Cette biographie du Père Émile Anizan (1853-1928), rigoureusement construite et documentée, attendue depuis le colloque qui lui fut consacré à l'Institut catholique de Paris les 13-14 novembre 1992 (Éd. du Cerf, 1995), offre un grand intérêt pour comprendre l'histoire de l'Église dans la situation française mouvementée du début du XXe siècle et la crise moderniste. L'auteur précise la vie, l'œuvre et l'influence de cet ''apôtre des classes populaires qui souffrit de et dans l'Église'' (Préface, p. III).

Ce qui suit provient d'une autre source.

One subsystem of filtered-Reactions.tbl (DriesClose/Validation-PaRMMoSaHN), a genome-scale metabolic model of an organism or community that the file does not name: 7 reactions and 2 genes.

1. 1,4-alpha-D-Glucan:orthophosphate alpha-D-glucosyltransferase, EC 2.4.1.1
   Phosphate + Starch => Glucose-1-phosphate + Amylose  (cytosol)
   Genes: KDHFCO_09675

2. glycogen phosphorylase, EC 2.4.1.1
   Phosphate + branching glycogen <=> Glucose-1-phosphate + glycogen(n-1)branch  (cytosol)
   Genes: KDHFCO_09675

3. Amylomaltase (maltotriose), EC 2.4.1.25, 2.4.1.3
   Maltose + Amylotriose <=> D-Glucose + Maltotetraose  (cytosol)
   Genes: KDHFCO_03925

4. Amylomaltase (maltotetraose), EC 2.4.1.25, 2.4.1.3
   Maltose + Maltotetraose <=> D-Glucose + Maltopentaose  (cytosol)
   Genes: KDHFCO_03925

5. Amylomaltase (maltopentaose), EC 2.4.1.25, 2.4.1.3
   Maltose + Maltopentaose <=> D-Glucose + Maltohexaose  (cytosol)
   Genes: KDHFCO_03925

6. Amylomaltase (maltohexaose), EC 2.4.1.25, 2.4.1.3
   Maltose + Maltohexaose <=> D-Glucose + Maltoheptaose  (cytosol)
   Genes: KDHFCO_03925

7. R06185, EC 2.4.1.1
   Phosphate + Dextrin => Glucose-1-phosphate + Amylose  (cytosol)
   Genes: KDHFCO_09675

Genes: KDHFCO_09675, KDHFCO_03925

Subsystem: starch degradation V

Conscient de sa vocation de vivre au service du peuple pour le réconcilier avec l'Évangile, il reçut après douze années de vicariat l'autorisation de rejoindre les Frères de Saint-Vincent-de-Paul, fondés par Le Prévost pour agir selon l'esprit et les méthodes de Frédéric Ozanam, et qui pratiquaient l'égalité entre les frères laïcs et les prêtres. À Sainte-Anne de Charonne, Anizan découvrit la précarité des conditions de vie de cette population d'artisans, d'ouvriers, d'employés, les conséquences désastreuses de l'irruption de la maladie ou du chômage dans un foyer, le drame de la vieillesse. Un des intérêts de ce livre se trouve dans la description de la vie religieuse du Paris populaire à la fin du XIXe siècle. Anizan notait les sources du détachement religieux : l'exode des provinciaux, la formation insuffisante reçue au cours de l'enfance, le service militaire, le climat d'incrédulité et d'immoralité des ateliers et des usines, l'hostilité des sociétés politiques, les carences de la pastorale. L'auteur montre comment Anizan engagea une dynamique missionnaire en donnant la priorité à l'apostolat assuré par les familles ouvrières elles-mêmes : par les membres du bureau de charité, des comités du bien, l'organisation d'une Sainte-Famille, il constitua une communauté toujours ouverte qui ne cessa de recevoir de nouvelles personnes du quartier, leur assurant un soutien matériel et moral ainsi qu'un cadre religieux. Anizan accueillit aussi le syndicat des employés de la gare de Lyon et celui des ébénistes : ils ressemblaient plus à des confréries qu'à un groupement professionnel.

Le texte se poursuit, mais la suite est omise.